Na primeira sala, uma instalação áudio apresenta quatro obras sonoras. A primeira é de Russolo, Risveglio di una Cittá, de 1913. A obra foi escrita não para uma orquestra convencional, mas para instrumentos concebidos pelo próprio Russolo, os 16 Intonarumori. Realizados entre 1910 e 1930 e, entretanto, desaparecidos devido à Segunda Guerra Mundial.

O compositor pretendia criar uma orquestra que evidenciasse os sons do quotidiano, os ruídos urbanos, longe da placidez dos sons, antes atribuída aos “silêncios” da natureza e da “vida antiga”. Russolo demonstrava, por isso, um fascínio pelo dissonante, e pelas “amálgamas de sons” que iam surpreendendo os ouvidos, pouco habituados a compreender os “sons ruído”, como dizia, das máquinas do quotidiano e das cidades. Material este, segundo o compositor, rico em polifonia e colorido instrumental.
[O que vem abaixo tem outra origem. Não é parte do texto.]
Down-regulated or lower (899):
WDR27, RPL36, ZIC2, FKBP10, TMEM256, ZNF599, TNS2, MEX3B, BIRC7, PACS2, PLPPR3, LGALS3, ACP3, ZNF324B, GRIN3B, RGS19, LTF, MUS81, COMTD1, IFT27, TMSB10, SCARF2, SEPTIN8, VIPR2, PFAS,
ARRDC2, RPSA2, RASGRP2, SORBS3, UNK, TNFRSF6B, AIF1L, C10orf71, KASH5, SLC35F6, NASP, ACD, GLIS2, RAB15, DHX58, RPL41, TMEM107, SETX, TSEN2, SNAI3, RABL2A, CHST14, NCOA3, NOA1, VGLL4,
PRKAR1B, TIPE1, SLC6A19, NAA40, F8, RNF138, FGFR3, HIP1R, TTYH3, TBC1D10C, MYO15B, UBXN11, SLC25A3, DBNDD1, KREMEN1, TMEM185B, BCAM, MAPK11, RASSF4, SAMD10, SPAG4, KREMEN2, NPM2, GYG2, MAGEA4,
HOOK2, ZNF706, SDCCAG8, OR2AT4, C11orf21, FOXP1, PTPN6, PLEKHH1, TTYH2, ACOXL, UBA7, RHPN1, IFT140, F2RL3, ARHGAP30, CSK, LRCH2, IDUA, NUDT14, PTGES2, CIRBP, HIVEP3, TBCD, AK7, ADAM22,
ACADSB, ALDH4A1, VPS13D, ISYNA1, MASP1, PIK3C2B, GLUL, TLE6, KISS1R, COMMD6, GPRIN1, BOP1, SCART1, RBMS2, PARP10, PPARA, ARHGAP4, CA12, CFAP44, MTCL2, PHF7, ITPK1, APOBEC3G, EMID1, TIGD5,
CDK9, GPSM1, ARVCF, CD70, SCRN2, RAB11FIP4, CACNB3, TCF7, EPPK1, POLD1, TMEM35A, MXRA8, FNDC10, PIGO, ZNF784, HNRNPA3, LDHD, CDC42BPG, HEXD, OGDHL, PTK7, FAM53B, RPL22, ISOC2, STRA6,
PALM, RPS8, ZHX3, C3, ZNF497, ITGB7, REEP2, ADCK5, SLC9A3, CFAP418, CCND1, CCDC102A, ENG, MYRF, LRRC56, LILRA2, PRKCSH, DLX1, PAFAH2, RAB4A, FSTL3, PGAP6, TMCO6, ENGASE, ADGRL1,
ESPN, SCO2, SCX, DTWD2, TSPAN32, PNMA6A, CCDC57, SRPK3, CRELD2, NFE2L3, CRACR2B, TMEM50B, ZDHHC8, PAQR6, LRFN4, FBXO44, C14orf93, LHPP, GSTK1, PLXNB1, ASB13, DHH, NPM1, STIMATE-MUSTN1, KCNH2,
RPS6KA1, KCNN4, MLC1, IL2RG, RBCK1, ZFYVE28, BAHCC1, NOTCH1, P2RY8, SLC29A2, DEUP1, ZP3, ETS1, SOCS2, KCNN1, PTPRS, IL23A, DHRS4, PRKCZ, SPAM1, HSPA12B, AXL, PAQR4, JRK, OPRL1,
BAIAP3, RPS28, NFATC2, LSR, RPL32, PRSS21, FOLR2, MAN1B1, ADISSP, BTNL9, ERICH2, MAZ, ORAI3, EXOSC6, MELTF, RPL13A, C2orf92, CALR, DGAT1, APLNR, MST1R, MNX1, PLEKHG4, ACACA, ABCA7,
LRATD1, ANPEP, SLC16A3, HMGN1, MUC4, PIK3AP1, TNFRSF8, TRAPPC12, OAS3, MROH6, PIEZO1, TAMALIN, TCF7L1, AIF1, KCNQ4, NYNRIN, MS4A6A, VWDE, SHFL, ADGRA2, SIGIRR, NFATC4, SMIM1, CUX1, HPS4,
FDXR, C1QL4, THUMPD1, DNAJC22, KLHDC4, ANKMY1, PTPMT1, ZNF648, RPL36A, KCNH5, RPL18A, GTF2IRD1, GPX4, PTP4A3, VEGFB, ICAM4, PIK3R2, CHCHD10, PWWP3A, GM2A, AMHR2, LTBP4, VIL1, SLC39A4, MARCHF9,
TNFRSF13C, THG1L, CHCHD6, UCN, MYO1D, IL2RB, TNFRSF14, PKP2, MDK, HOXC4, PGAP3, NSMF, SOX12, PPP1R9B, HDAC10, RASGEF1A, S1PR5, IL16, SFRP5, INSRR, EMC10, DNM1, LAP3, INHA, EPX,
NT5DC4, ACLY, CLBA1, ABCA3, PKP3, UAP1L1, NLRP4, ARHGAP27, PRSS57, SELPLG, CORO7-PAM16, PIKFYVE, PLOD1, PATZ1, TP73, TLE5, VSIR, TXNDC2, OPA3, DPP7, ELP6, ZMIZ2, GRIK5, METRNL, KRT19,
TONSL, N4BP3, CLCNKB, AHRR, SLC25A1, STMN3, GHDC, SSBP4, PCYT2, KRCC1, NICOL1, MMP15, CCDC183, TBC1D8, RPL17-C18orf32, TMC6, TCN1, L1CAM, CORO1B, ARHGEF19, TMEM86A, PABIR2, DELE1, ACBD4, PTPRB,
ACY1, RNASE12, CCNL2, TEDC1, PET117, ITGA2B, PLAGL1, HGH1, ZDHHC19, SIGMAR1, SLC25A5, CLDN7, PIP5KL1, TNFAIP3, IL32, ARHGAP22, TMEM150A, MTHFR, AIG1, MSH5, PEMT, DDIT3, TSTD1, RACK1, FN3K,
ACRBP, MATCAP1, MEGF6, NLRP6, LGALS3BP, RPL29, RABL2B, SFXN3, TCF15, RASA4B, TMC5, LRRC75B, SLC12A7, AGRN, RPL7, DRAM2, PPP2R3B, ASIC4, COQ10A, ZNF467, ITGAM, RNF215, SUFU, DBNDD2, C20orf96,
RGS3, AFF3, ABHD2, ARHGAP9, ANKRD9, SACK1H, RCC2, LARGE2, MIB2, CFAP410, KANK2, MLXIP, SIGLEC5, SHC2, STARD5, IFITM2, RNF103-CHMP3, IFITM1, DHCR24, GRAMD1A, SHARPIN, RPL23, LIMD2, RPL14, AEBP1,
SFI1, ANO9, FBXO2, TM7SF2, PLPP7, THRA, RPL26, AMH, RPS27, MRPS25, SYK, ENTHD1, LMNB2, GP1BA, SLC25A29, CASKIN2, MYO16, RPS3, FUOM, KDM8, RPS2, SLC34A3, RERG, C14orf180, DGKA,
NTSR1, CD37, MTERF2, CERS4, MAN2C1, B4GALNT4, MFSD2B, TRIM65, PLP2, CDNF, CYBA, C1orf226, TMIE, VSIG10, GATA5, SPIN4, SLC67A1, GPR32, KLHDC7B, MAX, NADSYN1, APOE, HPDL, KCP, TLCD2,
SDF4, WDR81, LDLRAD2, APOBEC3D, TMEM141, TMEM129, HRNR, CRB2, FBF1, FRAT2, ZNF512B, PMEL, GLMP, FASN, DENND6B, MS4A2, RBM38, NUP210, FOXD2, ZMYM3, NAPRT, CFI, STK32B, ANKRD36B, MARVELD1,
MYO1G, GSDME, ACAD10, SEMA4C, FAM178B, ADGRE1, CCDC85C, GAL3ST3, NHSL3, RASA4, GMPR, SPTBN2, EFNA1, RPL34, MROH1, CCDC85B, MTA1, SLC37A4, CLIP2, RPUSD1, PI4KA, EDARADD, CATSPER2, PHF19, TNNI3,
LAMP3, DES, MFGE8, PRXL2B, TTLL3, TLE2, FGFR4, DNAJB5, PFKFB2, INKA1, CRYBA4, LAMA5, MIF4GD, CEP164, HSD17B8, RASGEF1C, GBGT1, RALGAPA2, ARSA, COX5B, CUL9, BRME1, LRRC61, CYP2F1, STEAP3,
NEK3, KLF1, JADE2, SGSM2, REEP6, NME4, MYO3B, B3GALT6, P2RX4, TRIOBP, SLC26A1, GRIK1, ASPHD2, ZBTB12, RIPK1, HSPG2, SYNE3, HDAC7, HID1, PPM1N, SEMA6B, SOX18, KCNG1, TOP1MT, PEDS1-UBE2V1,
THBS3, NAV1, TSEN54, SYTL1, SPRR2D, ITIH5, ADAM8, GAREM2, FAM86B1, NEIL1, HSPD1, FADS2, ZNF541, LRRC7, NOL4L, DNAH1, TMEM278, MMAB, GTF2I, TRANK1, LY6E, PITPNM1, CISD3, WBP1, ANK1,
HIGD2A, ARMC6, RPS6, CHST3, OBSCN, DHRS4L2, PKDREJ, SLC18A2, SPPL3, CYFIP2, TELO2, SUMF1, ZNF783, LRRC25, SQOR, TFR2, JUP, PLCB2, RPS14, CNN1, HOMEZ, TESK2, EXOC3L4, PTGDS, NRM,
ART5, LZTS1, HKDC1, CAMKK1, MUC3B, BOK, RIPOR3, RWDD2B, SPPL2B, P3H4, GAD1, KIT, GCDH, BBLN, KRT77, TRIM10, RPS24, TSPAN4, SIGLEC12, ZBED1, TNRC18, TESC, SLC18B1, RPLP2, DECR2,
GATA2, DEAF1, SLC22A31, ST8SIA6, SLC27A3, HYAL2, PLXNB2, ACSM1, PNPLA7, MMP11, INF2, SIGLEC14, TLR7, CLTCL1, ADA, DPEP2, CDHR2, RPL37A, POGLUT1, CFLAR, GP6, NAGPA, OSBPL5, CDK4, PPP1R26,
NDST2, COL15A1, ADAMTSL4, DOC2A, IL9R, RPS25, NPAS1, CTF1, HPN, SAGE1, CSF1, RAB11FIP3, OBSL1, METAP1D, RAB3IL1, CYB5R5, CASKIN1, DIPK1B, COQ7, HIP1, BTBD2, DEGS2, TDRD3, GOLGA8G, PPARGC1B,
RAD9A, GRN, SYT15, ESYT1, SLC44A2, PCSK9, GPR68, CAMSAP3, PTGR2, HNRNPA0, SSC4D, LRRC45, PRR36, ATP5F1D, CHST12, PLCD1, BTN3A1, ZNF76, PHETA1, RNF207, ABO, DNASE1L1, HMGN2, RPL28, TMC8,
HOMER3, CAVIN1, RHOG, YJEFN3, PCNX4, SLAMF6, MATK, SPATA20, CHST2, PDE11A, HNRNPA1, SFXN2, KIAA1614, CDCP1, OOSP2, APEH, GSE1, PTGIR, ZNF595, RNF44, LCN12, ALDH16A1, GLI1, NR2F6, SLC25A10,
RPL38, ADGRE2, RPL27A, TMEM52, TMT1B, ASPNAT, EEF2, SGCG, STAT5A, TMEM223, IL33R, CD83, CCDC144A, EPS8L2, KLF13, ACSF2, AMDHD2, H4C15, MACROD1, PGAP2, MEIS3, UNC13A, IGFBP4, HNF1A, AP1G2,
MLLT6, SLC25A6, NAV2, CABIN1, KLHL32, HNRNPA2B1, NAGLU, SMPD3, TNXB, WSCD2, GRAMD4, PCOLCE, FAM9B, ZBTB47, RPL4, P2RX1, ZNF331, METTL23, ADCY8, DGAT2, IFITM3, TMPPE, ZNF563, EIF4B, PRR22,
TMEM38A, TJP3, TESMIN, CES3, ERBB2, TUBB4A, YDJC, RPL5, DBN1, LIPC, MICAL1, PLTP, MINDY4, HIVEP2, ALKBH7, BBC3, DLK1, UBXN10, LMOD1, C16orf86, PECAM1, PLA2G2C, APH1B, PTMA, TMEM37,
KAZALD1, PPFIA4, NR5A2, PROB1, RPS6KA5, LAPTM5, FBXO27, SCN1B, FBXO9, GRK4, DCST2, PDCD6, TMCO4, BST2, SLC71A2, STK25, HTR1F, EPOR, PAPLN, MINPP1, EEF1A2, DOK4, CD320, WSB1, MOV10,
ADSS1, TRPT1, GIPC1, MLXIPL, ADAMTS14, TPST2, MRPL13, FUT2, P2RX7, IFI30, MS4A4A, DIRAS3, SPATC1L, RPL37, MAPKAPK3, SLC33A2, SH2D3A, TANGO6, RHBDF2, ERBB3, TRAF7, PAFAH1B3, USH1G, ATP2A3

Estes “sons ruído” também podem ser encontrados ao longo da exposição, por meio da variedade sonora que se vai disseminando pelas várias salas, invadindo os diferentes espaços, provando a diferença existente entre fruição de obra de arte visual, ou escultórica,  que se queda em cada divisão, e os sons que se fundem uns com os outros, sem haver lugar para a distinção dos mesmos. Evocando igualmente a ideia de Cage que, ao contrário de um quadro que se fixa na parede, a música, o som ou o ruído não se limita a permanecer numa sala, difunde-se, funde-se, propaga-se, gravita, invadindo os outros espaços. Uma instalação de Pedro Tudela, presente também na exposição, impõe-se, cada vez mais, no ouvido do visitante, e ilustra esse modo de contaminação salutar do som, sem freios, no espaço da exposição.

Voltando a Russolo, e ao seu manifesto de 1913. O compositor não se cansava de referir a “crescente multiplicação de máquinas do quotidiano” que permitiam o surgimento de um “grande número de ruídos variados que o som puro, pela sua pequenez e a sua monotonia, já não suscitava emoção alguma.” A música, dizia, “desenvolveu-se na procura de uma polifonia mais complexa e de uma variedade maior de timbres e de coloridos instrumentais.”

O ouvido, entretanto, habituou-se, como costumava dizer, às “chapadas sonoras”, à imprevisibilidade da vida moderna, rica em ruídos de todos os géneros, que Russolo considerava menos monótonos do que a música oriunda de vários violinos lamuriosos.

Ainda na primeira sala da exposição, a obra de Russolo liga-se a outras três peças sonoras aí presentes, entre elas La Battaglia di Adrianopoli, 1924, de Fillipo Tommaso Marinetti, que Russolo fez questão de transcrever no seu manifesto futurista. A relação de Russolo com a obra de Marinetti deveu-se ao movimento de artistas pertencentes a vanguardas italianas da época, nomeadamente futuristas, que recorreriam a recursos multissensoriais para a concretização das suas obras.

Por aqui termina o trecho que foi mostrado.